▶ [WHAT TO DO]: Among the lines below, take the one holding "Column: ijms-23-11640.nxml--Unnamed_0", the one holding "Genes (7): CCL1", and all lines between them. Set them down exactly.

(Beginning of RECORDED INFORMATION)

Paper: PMC9569814
Gene lists read by software from the paper's tables and supplementary files (Rummagene). Names were converted to human gene symbols, whatever the organism studied; row order is not kept.

Column: ijms-23-11640.nxml--Unnamed_0
Caption: increase, p < 0.017, RANTES, with a +47.1% increase, p < 0.023; and others (**Table 3**)  The effect of ZnO and FRSM extract on protein expressions of chemokines in co-cultured Caco-2/HT29-MTXChemokine TypeCXCMIGENA-78GRO-αCCLMCP-2MCP-3MIP-1δRANTESI-309MDC
Genes (7): CCL1 CXCL9 CCL7 CRYGC CXCL5 CCL8 CCL5
Genes (408): ACACB ACTR8 AGO2 AGO4 AHCYL2 ANKRA2 ANKRD12 ANKRD18B ANKRD27 ANKRD44 APAF1 APC ARB2A ARFGEF3 ARHGAP21 ARHGAP26 ARHGEF10 ARHGEF12 ARHGEF28 ARID3A ARID3B ARMCX5 ARPC4-TTLL3 ASXL2 ATG3 ATMIN ATP5MF-PTCD1 BAZ1A BBIP1 BCOR BLTP1 BLTP3A BLTP3B BPTF BRD3 BRD7 BRMS1L BRPF1 BRWD3 BUB1B C17orf75 CAMSAP1 CARD11 CASP1 CASP8 CCAR1 CCDC107 CCDC174 CCDC82 CCNE2 CDK11A CDK14 CDKL1 CEP152 CEP350 CFAP298 CHAMP1 CHD2 CIC CIP2A CMTR1 COX18 CPLANE1 CPSF6 CREB3L4 CREBBP CRTC2 CRYBG2 CTR9 CWC27 CYTH3 CZIB D2HGDH DCAF13 DCLRE1C DDX23 DDX24 DDX51 DENND4A DEPDC1B DGCR8 DHTKD1 DHX34 DICER1 DMC1 DNA2 DNAJC11 DNMBP DNMT1 DNTTIP2 DPY19L4 DTX3L E2F8 EFTUD2 EHBP1 EIF2S2 EIF3C EIF5B ELAPOR2 ELF1 ELP2 EML1 EMSY EP300 EPB41 EPC1 EPG5 EPHB3 EPRS1 ERBB3 ERCC6L2 FAABTP FAAP24 FAM111B FAM171A1 FAM204A FAM81A FAT1 FBXW7 FEM1B FOXP1 FRYL FST FUBP3 FUOM FXN GCA GCNT1 GFAP GFPT1 GIT1 GOLGA3 GOLGA8A GOLGA8B GON4L GPATCH8 GPR157 GRK3 GTF2E1 GULP1 HAUS6 HBEGF HBP1 HDAC4 HECTD4 HERC2 HIVEP2 HKDC1 HMGB2 HNRNPUL1 HOMER1 HPF1 HSBP1L1 HSD17B11 HSF4 HTATSF1 HTT ICE2 IFT38 IFT81 IK ILF3 INAFM2 INCENP IPO8 ITPR3 ITPRID2 IWS1 KAT6B KDM2B KIAA1217 KIDINS220 KIF21A KIF3C KIF4A KMT2E KNL1 KNTC1 LAMTOR3 LATS2 LCAT LCOR LEO1 LTV1 LYRM7 MALT1 MAP3K4 MAP3K8 MBD5 MBIP MCTS2 MDC1 MED13 MEX3C MFAP1 MID1 MITF MLH3 MRTFB MTCL1 MTERF3 MYCBP2 MYO5A MYO5C MYO9B NARS1 NBPF10 NBPF20 NBPF26 NCBP3 NCOA2 NCOR2 NEDD9 NFRKB NFU1 NGDN NHS NIN NR1D2 NR3C1 NRIP1 NUCLEOLIN NUMA1 NVL ODF2 OPHN1 OXSM PAG1 PARP10 PDZD2 PDZD8 PEAK1 PFKFB3 PHF20 PHF8 PIAS4 PIK3C2A PKD2 PKNOX1 PKP4 PLEKHA6 PLXNB3 POGK POLE POLR2A POLR3F POLR3GL POU2F2 PPIL3 PPP1R26 PPP1R7 PPP4R1 PRDM1 PRKCI PRPF39 PTCH1 PTK7 PTPN21 PUS7 RAB11FIP2 RAB28 RAB30 RABEP1 RABL6 RAD51B RAPGEF1 RBBP8 RBM33 RERE REV3L RFC1 RFX1 RHOBTB1 RHOBTB3 RIBC2 RIC1 RINT1 RIT1 RLF RNF111 RNF168 RNF214 RPAP2 RPL17-C18orf32 RPL36A-HNRNPH2 RREB1 RTF1 S100A3 SART1 SCAF11 SCN8A SDAD1 SENP5 SETD1A SF3A3 SFSWAP SH2D4A SHCBP1 SIK3 SIPA1L3 SLC67A2 SMARCA4 SMC1A SMG6 SNAP23 SNIP1 SNX24 SNX30 SON SPAG9 SPART SPEN SPINK7 SPTAN1 SPTY2D1 SRCAP STAG2 STK4 STON2 STX18 STXBP3 SUCO SUPV3L1 SVIL SYNJ2BP-COX16 TAF4 TAOK3 TATDN1 TBC1D9 TCAF1 TCHP TCOF1 TECPR1 TERF2 TFDP2 TGFB2 THAP6 THBS1 THRAP3 TLN1 TLN2 TMC5 TMEM18 TMEM67 TNIK TOGARAM1 TOPBP1 TPM2 TPR TRAPPC10 TRIM2 TRIM35 TRIP10 TRIP11 TSC22D2 TSNAX TTC27 TTC3 TUFT1 TULP4 UBE2Q1 UBN1 UBR1 UBR3 ULK4 USP25 USP32 USP34 USP46 USP8 USP9X UTRN VIPAS39 VIRMA VPS13B VPS45 VPS8 WDR48 WDR70 WNK2 WWC3 WWP2 ZBED6 ZBTB38 ZC3H11A ZC3H18 ZC3H6 ZC3H8 ZCCHC2 ZFP1 ZFX ZFYVE9 ZHX3 ZMYND11 ZNF142 ZNF160 ZNF227 ZNF253 ZNF516 ZNF525 ZNF585B ZNF646 ZNF653 ZNF678 ZNF777 ZNF821 ZRANB1 ZZZ3
Column: thnov09p3526s5.xlsx-FMRP-IP-Unnamed_1
Caption: Supplementary table 7  Click here for additional data file
Paper: PMC4751494
Source: Rummagene, which extracts columns of genes from supplementary tables. Genes are given as human symbols even where the study used another organism, and not in the table's order.

Column: srep21580-s4.xls-Downregulated_miRNA_prediction-Unnamed_5
Caption: Supplementary dataset 3
Genes (173): ADAMTS1 ADAMTS5 ADARB1 ADGRL1 AK4 AMOT ANLN ANP32A APLN ARHGAP28 ARHGAP35 ATP6V1A B4GALT6 BACH2 BBX BCAT1 BCL2 BNC2 C11orf87 C1GALT1 CADM3 CCND2 CCNYL1 CDKN1B CHI3L1 CLMN CLYBL COL14A1 COL1A1 COL1A2 COL24A1 COL3A1 COL4A4 COL5A2 COLQ CPEB2 CRACD CYP26B1 DCLK1 DMD DPYSL2 DPYSL3 DYNC2LI1 DYRK1B E2F5 EBF1 ENTREP2 EPB41 EPB41L4B EPHA3 ERG ERMN EXTL2 FAM124A FAM8A1 FOXO1 FRMPD4 GABRB3 GATA6 GDF5 GLIPR1 GOLM1 GPR155 GYG2 HAPLN1 HDX HOXA5 HOXA7 HOXB6 HOXB7 HOXB8 HSD11B1 IGDCC4 IRF1 JAG1 KCNE3 KCNJ12 KCNJ2 KCNK15 LANCL1 LCA5 LEP LMLN LMX1B LRIG3 MAFB MAGT1 MAMDC2 MAST3 MBNL2 MBP MECOM MEX3A MGAT4A NEDD4L NEURL1B NFE2L1 NRG2 NTN4 NXPH3 PARP8 PC PCDH10 PDCD4 PDE10A PDE5A PDE7B PFN2 PLPP1 PML PPFIA3 PPM1H PRKD1 PRUNE2 PTPN3 RAB6B RAB9B RANBP17 RAPGEF5 RASGEF1B RASSF7 RAVER2 REPS2 RGS7BP RIMS4 RNF144A RNF144B RSPO2 SAMD12 SAMTOR SCN1A SCN2A SCN2B SCN3A SH3BGRL2 SHANK2 SLC12A6 SLC24A3 SLC2A12 SLC4A4 SMAD6 SOX6 SPATA6 SPRY1 SPTBN2 SSPN ST8SIA1 STEAP2 STOX2 STX7 SYNPO TBX15 TGFB2 THAP5 TMEM229B TNFSF13B TPD52 TRIB2 TSPAN12 TXLNB UBE2QL1 VSNL1 WNK3 WSB1 YPEL1 ZBTB46 ZC3H7B ZFC3H1 ZFHX4 ZNF248 ZNF395 ZNF704 ZNRF2

Column: srep21580-s4.xls-Upregulated_miRNA_prediction-Unnamed_5
Caption: Supplementary dataset 3
Genes (245): ABCC9 ABL2 ACAN ACSL4 ADAM19 AKAP12 AMPD3 ANKLE2 ANKRD29 APBA1 ATP2B1 ATP6V1C2 BCL11A BCL7A BDNF BEND3 BICRA BMERB1 BRPF3 C3orf70 CADPS CAMK2B CAMK4 CASP2 CBL CCDC86 CCNJ CD83 CDC7 CDH2 CDH6 CDK17 CMIP CNN1 CNTN3 COL4A1 CREB3L2 CREB5 CSF1R DACT1 DHCR24 DPF1 E2F4 E2F7 EBF2 ECE1 EDNRB EFNB3 EGR1 EGR2 EIF5A2 ELFN2 ELL2 ELMOD1 ERN1 ETNK2 FAM43A FARP1 FAT3 FBN2 FBXO41 FJX1 FLRT3 FLT1 FOXN2 FOXO3 FOXQ1 FRAS1 FUS GABBR2 GAS7 GDNF GJC1 GLIPR2 GPC3 GPR153 GRIA3 GRID1 GTPBP4 HBEGF HMGA1 HMGA2 HOXC10 HOXD10 HSPH1 IGF2BP1 IL11 IL17RD IL33 INSIG1 IPO7 IRAG1 IRF6 ITPRIP JARID2 JPH1 KANK4 KCNIP3 KCNJ6 KCNK3 KCNQ5 KCTD5 KDM6B KIF26B KLF11 KLF4 KLF6 KLHL29 KPNA4 KREMEN1 KRT33B KY LCP1 LIF LIMD2 LIPE LITAF LRP8 LRRC15 LRRC3 LRRC8C MAP7 MAPKBP1 MARCKSL1 MEIS1 MINAR1 MMP16 MREG MYADM MYCBP MYO10 NAA16 NAV3 NEBL NETO1 NPTX1 NR2C2AP NR4A1 NR4A2 NR4A3 NR5A2 NRG1 NRIP3 NTSR1 OAF OPCML OTUD3 PALM2AKAP2 PAM PAQR9 PCDH1 PCDH9 PDSS1 PEMT PID1 PLCXD3 PLXNA2 PMEPA1 POU2F2 PPIF PPM1F PRICKLE2 PRLR PRPS1 PSMC3IP PTP4A1 PTPRD RAP1GAP2 RASD2 RASSF8 RBM24 RCSD1 RELT RGS16 RHOU RIMS2 RIPOR2 RNF157 ROR2 SAMD4A SDC1 SDK1 SEMA3D SERINC2 SERPINE1 SGIP1 SGK1 SH2B3 SH2D5 SH3PXD2A SHANK3 SHISA9 SLC16A6 SLC17A7 SLC18A2 SLC19A2 SLC1A2 SLC22A15 SLC22A3 SLC23A3 SLC35F3 SLC6A15 SLC7A1 SLC7A14 SLCO5A1 SMOX SMURF1 SOCS6 SORCS1 SPHK1 SPINDOC SPRY2 SRSF7 SSTR1 ST3GAL1 STAC STC1 SYT14 SYT7 TAMALIN TBX5 TET3 TFAP2A TFAP2C THSD4 TLL1 TMEM132B TMEM87B TMOD1 TNS1 TRMT9B TSHZ3 TSPOAP1 UBE2N UCK2 UHRF1 VAT1L WNK4 WNT4 XYLT1 ZBTB2 ZNF202 ZNF280C ZNF281 ZNF367
Gene lists read by software from the paper's tables and supplementary files (Rummagene). Names were converted to human gene symbols, whatever the organism studied; row order is not kept.

Genes (58): RAC2, FILIP1L, IER5L, ANO1, SLC9A2, PARD6A, SESN2, MYPN, HCAR1, TNIP3, NIM1K, PECAM1, SYNC, GALNT15, GALNT6, MYCL, RSAD2, CASKIN1, CCL5, CYP24A1, HES4, GPR75, TXNIP, JDP2, ZNF599, TLR10, GRAMD1C, INSIG1, SP9, ZDHHC1, SSMEM1, RAB12, POMGNT2, RGS6, CEP97, NBEAL2, ENPP3, ARMC5, THRA, FAM171B, IL15, CCNO, RASSF4, LTB4R, PPARGC1B, SLC7A11, GOLGA7B, INSYN1, LRP8, ISG15, S1PR1, DRAXIN, MC3R, ST3GAL5, NR4A1, CTHRC1, PGBD5, CHAC1
Column: OMCL2020-5974157.nxml--Gene_name
Caption: upregulated DEGs in CON vs. DON, but they were downregulated in DON vs. GAD (**Table 1**)  The summary of 63 coexpressed DEGs in CON vs. DON and DON vs. GADMYPNCTHRC1FILIP1LRSAD2HES4S1PR1GOLGA7BHCAR1ARMC5FAM171BISG15IL-15CCL5RAC2GALNT15ANO1PGBD5LTB4RTNIP3PECAM1—RGS6GALNT6TXNIPINSYN1SESN2JDP2MYCLSLC7A11CHAC1SYNCSLC9A2CASKIN1ZDHHC1NIM1KPOMGNT2CYP24A1RASSF4LRP8ENPP3TLR10SSMEM1RAB12PARD6ANBEAL2CEP97PPARGC1BTHRASP9ZNF599GRAMD1CCCNODRAXINST3GAL5NR4A1GPR75IER5LINSIG1MC3R

Paper: PMC7604610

(End of RECORDED INFORMATION)

▶ [EXERCISE RESPONSE]:
Column: ijms-23-11640.nxml--Unnamed_0
Caption: increase, p < 0.017, RANTES, with a +47.1% increase, p < 0.023; and others (**Table 3**)  The effect of ZnO and FRSM extract on protein expressions of chemokines in co-cultured Caco-2/HT29-MTXChemokine TypeCXCMIGENA-78GRO-αCCLMCP-2MCP-3MIP-1δRANTESI-309MDC
Genes (7): CCL1 CXCL9 CCL7 CRYGC CXCL5 CCL8 CCL5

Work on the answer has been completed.